The script is no more troubled with the characters’ outer practicalities than with their inner lives, which count only to the extent that it advances the action. (For instance, the warriors dream of each other, but only until they meet.) Each of the characters gets an index card’s worth of traits and no more. (For instance, Nile was raised on the South Side of Chicago, and her father died in combat when she was a child.) The exposition—defining the supernatural traits of the group along with their practical functions, displaying their connection to Copley, placing Nile in harm’s way in Afghanistan, and folding her into the group—occurs at a plodding pace of home-viewing distraction, as if to allow viewers to multitask without missing a beat.

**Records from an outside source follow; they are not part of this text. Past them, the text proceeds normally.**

MNXR183178: malonyl-CoA:anthocyanidin-3-O-beta-D-glucoside 6''-O-malonyltransferase

Reaction: malonyl-CoA + Anthocyanidin 3-O-beta-D-glucoside = Anthocyanidin 3-O-(6-O-malonyl-beta-D-glucoside) + CoA
Not balanced or not checked.
Compounds:
- malonyl-CoA (MNXM1106093; chebi:57384), C24H33N7O19P3S, charge -5, SMILES CC(C)(COP(=O)([O-])OP(=O)([O-])OC[C@H]1O[C@@H](N2C=NC3=C2N=CN=C3N)[C@H](O)[C@@H]1OP(=O)([O-])[O-])[C@@H](O)C(=O)NCCC(=O)NCCSC(=O)CC(=O)[O-]
- Anthocyanidin 3-O-beta-D-glucoside (MNXM738239; seedM:cpd19166), C21H18O10*2, charge 0, SMILES [*]C1=CC(C2=C(O[C@@H]3O[C@H](CO)[C@@H](O)[C@H](O)[C@H]3O)C=C3C(=O)C=C(O)C=C3O2)=CC([*])=C1O
- Anthocyanidin 3-O-(6-O-malonyl-beta-D-glucoside) (MNXM726482; keggC:C15540), C24H22O13*, charge 1, SMILES [*]C1=C(O)C=CC(C2=[O+]C3=CC(O)=CC(O)=C3C=C2O[C@@H]2O[C@H](COC(=O)CC(=O)O)[C@@H](O)[C@H](O)[C@H]2O)=C1
- CoA (MNXM727276; chebi:57287), C21H32N7O16P3S, charge -4, SMILES CC(C)(COP(=O)([O-])OP(=O)([O-])OC[C@H]1O[C@@H](N2C=NC3=C2N=CN=C3N)[C@H](O)[C@@H]1OP(=O)([O-])[O-])[C@@H](O)C(=O)NCCC(=O)NCCS

The same reaction in each source database:
- ModelSEED rxn39799 (malonyl-CoA:anthocyanidin-3-O-beta-D-glucoside 6''-O-malonyltransferase): Malonyl-CoA + Anthocyanidin 3-O-beta-D-glucoside = CoA + Anthocyanidin 3-O-(6-O-malonyl-beta-D-glucoside)
Type: natural product

Targets:
Nav1.7 [SCN9A] (channel blocker; pIC50 5.3; human; PMID 35297036)
Nav1.7 [SCN9A] (channel blocker; pIC50 4.7; human; PMID 35297036)
Nav1.8 [SCN10A] (channel blocker; pIC50 5.3; human; PMID 39835903)
TRPA1 [Trpa1] (activator, agonist; pEC50 6.2; rat; PMID 38408345)
TRPM8 [Trpm8] (antagonist; pIC50 6.8; rat; PMID 38408345)
TRPM8 [Trpm8] (antagonist; rat; PMID 21902175)

Ligand: cannabigerol
OR56A1: pathway-derived functional interactions
Reactome functional interaction network. Organism: Homo sapiens.

OR56A1 is acted on by [activation] REEP1.
OR56A1 is functionally linked, without direction, to [same complex, shared input] RTP1, RTP2.
UPF3A (Homo sapiens): relations recorded in Comparative Toxicogenomics Database
Pathway Commons computed the links between genes from records about chemicals. Many just mean that two genes share a chemical or a treatment in the cited papers.

UPF3A has its expression controlled by INS [PMID 28628672]; NOG [PMID 27188386].
UPF3A has its state changed by ABCB1 [PMID 25728017, 28903495]; ALAD [PMID 16341691, 19515364, 20510440, 28903495, 30025905, 30081045]; ALDH2 [PMID 28212632, 28903495]; BACH1 [PMID 28903495, 36096218]; GCLM [PMID 25728017, 28903495]; GSTT1 [PMID 25728017, 28903495]; HECTD4 [PMID 28212632, 28903495]; MT2A [PMID 22005883, 28903495]; MYL2 [PMID 28212632, 28903495]; SLC11A2 [PMID 25483413, 28903495]; SLC4A7 [PMID 17687451, 28903495]; STIM1 [PMID 24953315, 28903495]; TRPC1 [PMID 24953315, 28903495]; VDR [PMID 19515364, 20692022, 23433214, 28903495].
UPF3A is affected by 3-isobutyl-1-methyl-7H-xanthine [PMID 28628672]; 4,4'-sulfonyldiphenol [PMID 28628672]; Arsenic [PMID 25304211]; Selenium [PMID 19244175]; Vitamin E [PMID 19244175]; aristolochic acid A [PMID 33212167]; benzo[a]pyrene [PMID 27901495]; bisphenol A [PMID 31601247]; bisphenol F [PMID 28628672]; cadmium atom [PMID 35301059]; caffeine [PMID 35688186]; dexamethasone [PMID 28628672]; dicrotophos [PMID 28302478]; dorsomorphin [PMID 27188386]; doxorubicin [PMID 29803840]; hydrogen peroxide [PMID 21179406]; indometacin [PMID 28628672]; lead(0) [PMID 28903495]; menadione [PMID 20044591]; methyl methanesulfonate [PMID 23649840, 26011545]; perfluorononanoic acid [PMID 32588087]; sunitinib [PMID 31533062]; temozolomide [PMID 31758290]; tert-butyl hydroperoxide [PMID 15336504]; valproic acid [PMID 24935251, 25979313, 26272509, 27188386, 29154799].
Pathway figure: Pathways regulating MyoII activation and Crb expression/localization in the Drosophila salivary gland
Paper: Opposing Activity at the Apical Surface: An Antagonistic Collaboration Between Crumbs and Myosin II Determines Organ Shape. Ji Hoon Kim, et al. Bioessays. 2026 Jun 29;48(6). PMC13312898, F4
Possible Drosophila melanogaster genes, matched automatically to the figure's text: klar, fog, RhoGEF2, Rok, par-6, crb, cr-b, Moe, Cdc42
Possible Homo sapiens genes, matched automatically to the figure's text: PAK1, CDC42, ARC

Caption: Pathways regulating MyoII activation and Crb expression/localization in the Drosophila salivary gland. Shown is the molecular pathway underlying localization of Crb to the plasma membrane for stabilization—resisting apical constriction and junction exchange—and of localized MyoII activation—driving apical constriction and junction exchange. Fork head (Fkh) and Huckebein (Hkb) are both required for high local concentrations of Fog in the region of the salivary gland undergoing apical constriction and neighbor exchange. Salivary gland expression of fog requires Fkh; whereas apical secretion of Fog is proposed to be regulated by Hkb through the downstream microtubule‐associated protein Klar. Fog binds to a proposed salivary gland GPCR to activate the downstream signaling pathway shown in the left. This pathway culminates in the phosphorylation and activation of MyoII. High levels of PM‐associated active MyoII bends the membrane leading to endocytosis of Crb and of AJ components—leading to a reduction in apical area. Salivary gland Crb protein levels are reduced in fkh mutants and salivary gland expression of arc requires Fkh. Arc is required for maximal localization of Crb to the plasma membrane (PM). Crb binds to Par6, which through downstream effectors, phosphorylates Rok to reduce its association with the PM, leading to reduced activated MyoII at the PM. Crb binds to and stabilizes junctions through its extracellular homophilic binding to Crb in neighboring salivary gland cells and through its association with the F‐Actin cytoskeleton, which is mediated by Crb FBD binding to the FERM domain in Moesin (Moe). Moe also binds βH‐Spectrin, linking Crb to the actin cytoskeleton. Pathway components and events that lead to apical constriction and cell rearrangement are shown in green. Pathway components and events that stabilize the PM—resisting apical constriction and cell rearrangement are shown in red
Equation: L-tryptophan + O2 = indole-3-acetamide + CO2 + H2O
Left side:
- L-tryptophan [L-tryptophan zwitterion]: CHEBI:57912; formula C11H12N2O2, charge 0; SMILES [NH3+][C@@H](Cc1c[nH]c2ccccc12)C(=O)[O-]
- O2 [dioxygen]: CHEBI:15379; formula O2, charge 0; SMILES O=O
Right side:
- indole-3-acetamide: CHEBI:16031; formula C10H10N2O, charge 0; SMILES NC(=O)Cc1c[nH]c2ccccc12
- CO2 [carbon dioxide]: CHEBI:16526; formula CO2, charge 0; SMILES O=C=O
- H2O [water]: CHEBI:15377; formula H2O, charge 0; SMILES O
Reaction SMILES (left to right): [NH3+][C@@H](CC1=CNC2=C1C=CC=C2)C(=O)[O-].O=O>>NC(=O)CC1=CNC2=CC=CC=C12.O=C=O.[H]O[H]
Status: approved, chemically balanced.

Enzymes curated in Swiss-Prot (7 proteins, 7 organisms):
- Pseudomonas savastanoi (Pseudomonas syringae pv. savastanoi): iaaM (P06617; experimental; PMID:23521653)
- Agrobacterium tumefaciens: tms1 (P0A3V3)
- Agrobacterium tumefaciens (strain Ach5): tms1 (P0A3V2)
- Gillisella ampelina (strain ATCC BAA-846 / DSM 112012 / S4) (Agrobacterium vitis): iaaM (Q04564)
- Gillisella vitis (Agrobacterium vitis): iaaM (P25017)
- Pantoea agglomerans pv. gypsophilae (Erwinia herbicola): iaaM (Q47861)
- Rhizobium rhizogenes (Agrobacterium rhizogenes): aux1 (Q09109)

Literature: PMID:23521653

Enzyme classification: EC 1.13.12.3, tryptophan 2-monooxygenase
Gene Ontology function: GO:0050361 tryptophan 2-monooxygenase activity
Cross-references: MetaCyc TRYPTOPHAN-2-MONOOXYGENASE-RXN; KEGG R00679
Rhea entry RHEA:16165.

The trade-off is disheartening: there’s scant sense of dramatic freedom or of wide-ranging attention to the varied imaginative implications of the material. In “Love & Basketball,” Prince-Bythewood’s first feature, which she wrote and directed, she displayed both a passionate yet delicate dramatic sensibility and an inventive way with action—it includes one of the most distinctive sports sequences ever filmed. That film is also centered on the passing of time and its emotional power—and Prince-Bythewood crafted an unusual dramatic structure to heighten it. The tight formatting of “The Old Guard” leaves little room for such originality or personality.